Triacylglycerol Synthesis in an organism or community that the file does not name
Subsystem of iCHO3K_cho_prod_generic_unblocked (LewisLabUCSD/iCHO3K), a genome-scale metabolic model of an organism or community that the file does not name. It holds 11 reactions and 23 genes.
The model file names no subsystems; reactions are grouped by the subsystem or pathway that their identifiers have in BiGG, VMH, KEGG or MetaCyc.

reaction | equation | compartment | EC | gene rule | PMID
1-acylglycerol-3-phosphate O-acyltransferase 1 | rtotal2coa c + lysophosphatidic acid → CoA + phosphatidate(2-) | cytosol | - | 100758206 or 100754963 or 100763383 or 100761743 or 100757875 or 100751939 | -
phosphatidic acid phosphatase | h2o + phosphatidate(2-) → Diacylglycerol + phosphate | cytosol | - | 100774527 or 100771106 or 100774295 or 100772808 | -
diacylglycerol acyltransferase | rtotal3coa c + Diacylglycerol → CoA + triglyceride | cytosol | - | 100774981 or 100755985 | -
Triacylglycerol Lipase | h2o + triglyceride → r total 3 position + Diacylglycerol + H+ | cytosol | - | 100689191 or 100768979 or 100753746 | -
lipase | Diacylglycerol + h2o → rtotal c + H+ + monoacylglycerol 2 | cytosol | - | 100755300 | -
Acylglycerol Lipase | h2o + monoacylglycerol 2 → r total 2 position + glycerol + H+ | cytosol | - | 100755300 | -
monoacylglycerol acyltransferase | rtotalcoa c + monoacylglycerol 2 → CoA + Diacylglycerol | cytosol | - | 100761111 or 100766858 or 100769277 | -
dihydroxyacetone phosphate acyltransferase | rtotalcoa c + dihydroxyacetone phosphate → Dihydroxyacetone phosphate acyl ester + CoA | cytosol | - | 100765024 | -
dihydroxyacetone phosphate acyltransferase | rtotalcoa + dihydroxyacetone phosphate → Dihydroxyacetone phosphate acyl ester + CoA | peroxisome | - | 100765024 | -
phospholipase | h2o + phosphatidylglycerol(1-) → 1 acyl phosphoglycerol + r total 2 position + H+ | extracellular space | - | 100761489 or 100768312 or 100761810 | -
Triacylglycerol Lipase, extracellular | h2o + triglyceride → r total 3 position + Diacylglycerol + H+ | extracellular space | - | 100689191 or 100755300 | -
One subsystem of AGORA2 Streptococcus agalactiae MRI Z1 200, a genome-scale metabolic model of Streptococcus agalactiae MRI Z1 200, version 2.01: 18 reactions and 23 genes.

reaction | equation | compartment | EC | gene rule | PMID
D-Arabinonate hydro-lyase | D-Arabinonate <-> 2-Dehydro-3-deoxy-D-xylonate + H2O | cytosol | - | WP_001270883.1 | -
L-arabinitol:NADP oxidoreductase | L-arabinitol + NADP+ <-> L-arabinose + H+ + NADPH | cytosol | 1.1.1.21 | SAG0113_RS0109790 | -
L-arabinose isomerase | L-arabinose <-> L-Ribulose | cytosol | 5.3.1.4 | SAG0113_RS0108830 or WP_001294263.1 or SAG0113_RS0109000 | -
2-deoxy-D-gluconate 3-dehydrogenase | 2-Deoxy-D-gluconate + NAD+ <-> 3-Dehydro-2-deoxy-D-gluconate + H+ + NADH | cytosol | - | SAG0113_RS0107700 | -
D-Gluconate:NAD+ 5-oxidoreductase | D-gluconate + NAD+ <-> 5-Dehydro-D-gluconate + H+ + NADH | cytosol | - | WP_000139169.1 | -
ATP:D-galacturonate 1-phosphotransferase | ATP + D-Galacturonate <-> ADP + D-Galacturonate 1-phosphate | cytosol | - | udk [WP_001227823.1] | -
glucuronate isomerase (D-glucuronate) | D-glucuronate <-> D-Fructuronate | cytosol | 5.3.1.12 | WP_000143787.1 or SAG0113_RS0102935 | -
Mannonate oxidoreductase | D-Mannonate + NAD+ <-> D-Fructuronate + H+ + NADH | cytosol | 1.1.1.57 | SAG0113_RS0102945 | -
glucuronate isomerase (D-galacturonate) | D-Galacturonate <-> D-Tagaturonate | cytosol | 5.3.1.12 | WP_000143787.1 or SAG0113_RS0102935 | -
D-mannonate hydrolyase | D-Mannonate -> 2-Dehydro-3-deoxy-D-gluconate + H2O | cytosol | 4.2.1.8 | WP_000426044.1 or SAG0113_RS0102940 | -
2-dehydro-3-deoxygluconokinase | 2-Dehydro-3-deoxy-D-gluconate + ATP -> 2-Dehydro-3-deoxy-D-gluconate 6-phosphate + ADP + H+ | cytosol | 2.7.1.178, 2.7.1.45 | (SAG0113_RS0107710 or SAG0113_RS0102915) or SAG0113_RS0103620 | -
2-deoxy-D-gluconate 3-dehydrogenase | 2-Dehydro-3-deoxy-D-gluconate + NAD+ <-> 2,5-Diketo-3-deoxy-D-gluconate + H+ + NADH | cytosol | - | SAG0113_RS0107700 | -
L-ribulose-5-phosphate 3-epimerase | L-Ribulose 5-phosphate <-> L-Xylulose 5-phosphate | cytosol | 5.1.3.22, 5.-.-.- | 1154837.3.1437_38.peg | -
L-ribulose-phosphate 4-epimerase | L-Ribulose 5-phosphate <-> D-xylulose 5-phosphate(2-) | cytosol | 5.1.3.4 | SAG0113_RS0107495 or WP_001129982.1 | -
Rhamnulose-1-phosphate aldolase (xylulose-1-phosphate) | L-Xylulose 1-phosphate -> Dihydroxyacetone phosphate + glycolaldehyde | cytosol | 4.1.2.19 | SAG0113_RS0107440 | -
UDP galactose:undecaprenyl-phosphate galactose phosphotransferase | Undecaprenyl phosphate + UDP-D-galactose(2-) <-> alpha-D-Galactosyl-diphosphoundecaprenol + UMP | cytosol | - | SAG0113_RS0102605 | -
UDP-glucose 4,6-hydro-lyase (UDP-4-dehydro-6-deoxy-D-glucose-forming) | UDPglucose <-> H2O + UDP-4-dehydro-6-deoxy-D-glucose | cytosol | - | WP_000426044.1 or SAG0113_RS0102940 | -
xylose isomerase | aldehydo-D-xylose <-> D-xylulose | cytosol | 5.3.1.5 | QOR44_RS02235 [WP_000148892.1] or SAG0113_RS0101790 | -

Subsystem: Pentose and glucuronate interconversions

════

> PROBLEM TO WORK ON
Begin with the first line of the listing and copy exactly through the line that contains "phospholipase | h2o", please, keeping both ends and leaving out everything after.

> ANSWER BELOW
Triacylglycerol Synthesis in an organism or community that the file does not name
Subsystem of iCHO3K_cho_prod_generic_unblocked (LewisLabUCSD/iCHO3K), a genome-scale metabolic model of an organism or community that the file does not name. It holds 11 reactions and 23 genes.
The model file names no subsystems; reactions are grouped by the subsystem or pathway that their identifiers have in BiGG, VMH, KEGG or MetaCyc.

reaction | equation | compartment | EC | gene rule | PMID
1-acylglycerol-3-phosphate O-acyltransferase 1 | rtotal2coa c + lysophosphatidic acid → CoA + phosphatidate(2-) | cytosol | - | 100758206 or 100754963 or 100763383 or 100761743 or 100757875 or 100751939 | -
phosphatidic acid phosphatase | h2o + phosphatidate(2-) → Diacylglycerol + phosphate | cytosol | - | 100774527 or 100771106 or 100774295 or 100772808 | -
diacylglycerol acyltransferase | rtotal3coa c + Diacylglycerol → CoA + triglyceride | cytosol | - | 100774981 or 100755985 | -
Triacylglycerol Lipase | h2o + triglyceride → r total 3 position + Diacylglycerol + H+ | cytosol | - | 100689191 or 100768979 or 100753746 | -
lipase | Diacylglycerol + h2o → rtotal c + H+ + monoacylglycerol 2 | cytosol | - | 100755300 | -
Acylglycerol Lipase | h2o + monoacylglycerol 2 → r total 2 position + glycerol + H+ | cytosol | - | 100755300 | -
monoacylglycerol acyltransferase | rtotalcoa c + monoacylglycerol 2 → CoA + Diacylglycerol | cytosol | - | 100761111 or 100766858 or 100769277 | -
dihydroxyacetone phosphate acyltransferase | rtotalcoa c + dihydroxyacetone phosphate → Dihydroxyacetone phosphate acyl ester + CoA | cytosol | - | 100765024 | -
dihydroxyacetone phosphate acyltransferase | rtotalcoa + dihydroxyacetone phosphate → Dihydroxyacetone phosphate acyl ester + CoA | peroxisome | - | 100765024 | -
phospholipase | h2o + phosphatidylglycerol(1-) → 1 acyl phosphoglycerol + r total 2 position + H+ | extracellular space | - | 100761489 or 100768312 or 100761810 | -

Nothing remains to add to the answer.